▶ **AIM OF THE EXERCISE**: All of the entries below are to be repeated word for word.
★ ★ ★ ★ ★
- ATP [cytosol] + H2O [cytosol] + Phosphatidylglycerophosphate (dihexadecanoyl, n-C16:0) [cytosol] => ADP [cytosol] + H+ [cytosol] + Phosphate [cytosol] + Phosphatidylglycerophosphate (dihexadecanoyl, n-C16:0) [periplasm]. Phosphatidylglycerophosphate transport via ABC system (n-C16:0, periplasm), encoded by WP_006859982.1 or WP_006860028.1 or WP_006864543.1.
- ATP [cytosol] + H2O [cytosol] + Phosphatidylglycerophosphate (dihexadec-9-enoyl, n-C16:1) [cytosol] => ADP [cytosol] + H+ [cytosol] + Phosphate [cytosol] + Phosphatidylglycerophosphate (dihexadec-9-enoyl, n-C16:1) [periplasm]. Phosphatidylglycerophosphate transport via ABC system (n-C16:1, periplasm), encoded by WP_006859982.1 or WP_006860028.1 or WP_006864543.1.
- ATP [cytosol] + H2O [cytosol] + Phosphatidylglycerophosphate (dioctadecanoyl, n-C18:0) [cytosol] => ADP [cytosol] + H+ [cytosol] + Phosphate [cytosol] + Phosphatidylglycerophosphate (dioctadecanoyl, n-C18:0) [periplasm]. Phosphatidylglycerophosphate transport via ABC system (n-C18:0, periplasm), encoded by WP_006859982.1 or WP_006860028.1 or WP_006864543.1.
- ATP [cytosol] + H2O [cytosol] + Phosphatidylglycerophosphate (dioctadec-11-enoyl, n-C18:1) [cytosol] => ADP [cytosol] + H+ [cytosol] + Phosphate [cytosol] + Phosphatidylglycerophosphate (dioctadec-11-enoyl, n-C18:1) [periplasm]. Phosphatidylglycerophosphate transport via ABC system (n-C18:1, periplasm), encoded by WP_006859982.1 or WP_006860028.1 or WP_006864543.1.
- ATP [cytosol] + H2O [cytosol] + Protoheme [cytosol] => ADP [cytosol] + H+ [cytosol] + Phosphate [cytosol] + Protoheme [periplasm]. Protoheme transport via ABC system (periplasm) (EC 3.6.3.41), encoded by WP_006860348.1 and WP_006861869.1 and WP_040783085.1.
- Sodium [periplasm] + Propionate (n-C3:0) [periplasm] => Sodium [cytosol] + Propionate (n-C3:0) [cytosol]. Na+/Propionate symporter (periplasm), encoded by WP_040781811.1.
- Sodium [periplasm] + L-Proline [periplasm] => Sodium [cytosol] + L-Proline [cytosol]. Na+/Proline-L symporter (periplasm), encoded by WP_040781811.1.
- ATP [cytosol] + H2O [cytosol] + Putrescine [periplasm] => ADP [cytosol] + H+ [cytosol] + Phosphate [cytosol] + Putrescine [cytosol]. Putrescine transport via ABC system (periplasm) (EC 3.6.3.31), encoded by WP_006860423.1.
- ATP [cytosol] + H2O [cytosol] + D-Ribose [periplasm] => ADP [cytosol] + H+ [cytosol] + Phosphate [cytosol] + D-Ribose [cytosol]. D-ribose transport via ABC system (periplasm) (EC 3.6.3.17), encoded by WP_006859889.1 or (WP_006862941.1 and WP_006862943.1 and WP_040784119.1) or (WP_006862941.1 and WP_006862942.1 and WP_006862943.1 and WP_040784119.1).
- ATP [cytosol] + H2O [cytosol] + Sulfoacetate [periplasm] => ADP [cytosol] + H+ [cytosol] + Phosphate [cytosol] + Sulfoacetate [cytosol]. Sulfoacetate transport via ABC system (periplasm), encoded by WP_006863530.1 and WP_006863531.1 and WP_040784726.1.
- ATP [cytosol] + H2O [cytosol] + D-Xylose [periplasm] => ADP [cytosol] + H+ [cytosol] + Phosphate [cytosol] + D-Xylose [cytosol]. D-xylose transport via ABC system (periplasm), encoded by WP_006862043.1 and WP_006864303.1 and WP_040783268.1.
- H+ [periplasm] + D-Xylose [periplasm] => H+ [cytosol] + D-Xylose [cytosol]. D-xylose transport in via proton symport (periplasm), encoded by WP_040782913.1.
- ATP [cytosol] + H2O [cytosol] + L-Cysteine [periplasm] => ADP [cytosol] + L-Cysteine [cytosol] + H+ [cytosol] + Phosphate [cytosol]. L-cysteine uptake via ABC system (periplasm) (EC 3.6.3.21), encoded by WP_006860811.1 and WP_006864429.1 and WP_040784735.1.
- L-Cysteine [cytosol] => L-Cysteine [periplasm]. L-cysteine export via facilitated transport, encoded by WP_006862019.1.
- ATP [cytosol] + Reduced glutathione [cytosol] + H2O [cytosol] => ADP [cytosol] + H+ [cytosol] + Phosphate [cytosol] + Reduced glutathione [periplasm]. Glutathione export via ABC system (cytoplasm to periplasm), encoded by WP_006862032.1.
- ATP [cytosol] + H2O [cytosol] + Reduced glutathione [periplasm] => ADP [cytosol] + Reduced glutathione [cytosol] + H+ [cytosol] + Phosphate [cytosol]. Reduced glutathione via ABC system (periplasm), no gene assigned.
★ ★ ★ ★ ★
▶ **FINISHED TASK**:
- ATP [cytosol] + H2O [cytosol] + Phosphatidylglycerophosphate (dihexadecanoyl, n-C16:0) [cytosol] => ADP [cytosol] + H+ [cytosol] + Phosphate [cytosol] + Phosphatidylglycerophosphate (dihexadecanoyl, n-C16:0) [periplasm]. Phosphatidylglycerophosphate transport via ABC system (n-C16:0, periplasm), encoded by WP_006859982.1 or WP_006860028.1 or WP_006864543.1.
- ATP [cytosol] + H2O [cytosol] + Phosphatidylglycerophosphate (dihexadec-9-enoyl, n-C16:1) [cytosol] => ADP [cytosol] + H+ [cytosol] + Phosphate [cytosol] + Phosphatidylglycerophosphate (dihexadec-9-enoyl, n-C16:1) [periplasm]. Phosphatidylglycerophosphate transport via ABC system (n-C16:1, periplasm), encoded by WP_006859982.1 or WP_006860028.1 or WP_006864543.1.
- ATP [cytosol] + H2O [cytosol] + Phosphatidylglycerophosphate (dioctadecanoyl, n-C18:0) [cytosol] => ADP [cytosol] + H+ [cytosol] + Phosphate [cytosol] + Phosphatidylglycerophosphate (dioctadecanoyl, n-C18:0) [periplasm]. Phosphatidylglycerophosphate transport via ABC system (n-C18:0, periplasm), encoded by WP_006859982.1 or WP_006860028.1 or WP_006864543.1.
- ATP [cytosol] + H2O [cytosol] + Phosphatidylglycerophosphate (dioctadec-11-enoyl, n-C18:1) [cytosol] => ADP [cytosol] + H+ [cytosol] + Phosphate [cytosol] + Phosphatidylglycerophosphate (dioctadec-11-enoyl, n-C18:1) [periplasm]. Phosphatidylglycerophosphate transport via ABC system (n-C18:1, periplasm), encoded by WP_006859982.1 or WP_006860028.1 or WP_006864543.1.
- ATP [cytosol] + H2O [cytosol] + Protoheme [cytosol] => ADP [cytosol] + H+ [cytosol] + Phosphate [cytosol] + Protoheme [periplasm]. Protoheme transport via ABC system (periplasm) (EC 3.6.3.41), encoded by WP_006860348.1 and WP_006861869.1 and WP_040783085.1.
- Sodium [periplasm] + Propionate (n-C3:0) [periplasm] => Sodium [cytosol] + Propionate (n-C3:0) [cytosol]. Na+/Propionate symporter (periplasm), encoded by WP_040781811.1.
- Sodium [periplasm] + L-Proline [periplasm] => Sodium [cytosol] + L-Proline [cytosol]. Na+/Proline-L symporter (periplasm), encoded by WP_040781811.1.
- ATP [cytosol] + H2O [cytosol] + Putrescine [periplasm] => ADP [cytosol] + H+ [cytosol] + Phosphate [cytosol] + Putrescine [cytosol]. Putrescine transport via ABC system (periplasm) (EC 3.6.3.31), encoded by WP_006860423.1.
- ATP [cytosol] + H2O [cytosol] + D-Ribose [periplasm] => ADP [cytosol] + H+ [cytosol] + Phosphate [cytosol] + D-Ribose [cytosol]. D-ribose transport via ABC system (periplasm) (EC 3.6.3.17), encoded by WP_006859889.1 or (WP_006862941.1 and WP_006862943.1 and WP_040784119.1) or (WP_006862941.1 and WP_006862942.1 and WP_006862943.1 and WP_040784119.1).
- ATP [cytosol] + H2O [cytosol] + Sulfoacetate [periplasm] => ADP [cytosol] + H+ [cytosol] + Phosphate [cytosol] + Sulfoacetate [cytosol]. Sulfoacetate transport via ABC system (periplasm), encoded by WP_006863530.1 and WP_006863531.1 and WP_040784726.1.
- ATP [cytosol] + H2O [cytosol] + D-Xylose [periplasm] => ADP [cytosol] + H+ [cytosol] + Phosphate [cytosol] + D-Xylose [cytosol]. D-xylose transport via ABC system (periplasm), encoded by WP_006862043.1 and WP_006864303.1 and WP_040783268.1.
- H+ [periplasm] + D-Xylose [periplasm] => H+ [cytosol] + D-Xylose [cytosol]. D-xylose transport in via proton symport (periplasm), encoded by WP_040782913.1.
- ATP [cytosol] + H2O [cytosol] + L-Cysteine [periplasm] => ADP [cytosol] + L-Cysteine [cytosol] + H+ [cytosol] + Phosphate [cytosol]. L-cysteine uptake via ABC system (periplasm) (EC 3.6.3.21), encoded by WP_006860811.1 and WP_006864429.1 and WP_040784735.1.
- L-Cysteine [cytosol] => L-Cysteine [periplasm]. L-cysteine export via facilitated transport, encoded by WP_006862019.1.
- ATP [cytosol] + Reduced glutathione [cytosol] + H2O [cytosol] => ADP [cytosol] + H+ [cytosol] + Phosphate [cytosol] + Reduced glutathione [periplasm]. Glutathione export via ABC system (cytoplasm to periplasm), encoded by WP_006862032.1.
- ATP [cytosol] + H2O [cytosol] + Reduced glutathione [periplasm] => ADP [cytosol] + Reduced glutathione [cytosol] + H+ [cytosol] + Phosphate [cytosol]. Reduced glutathione via ABC system (periplasm), no gene assigned.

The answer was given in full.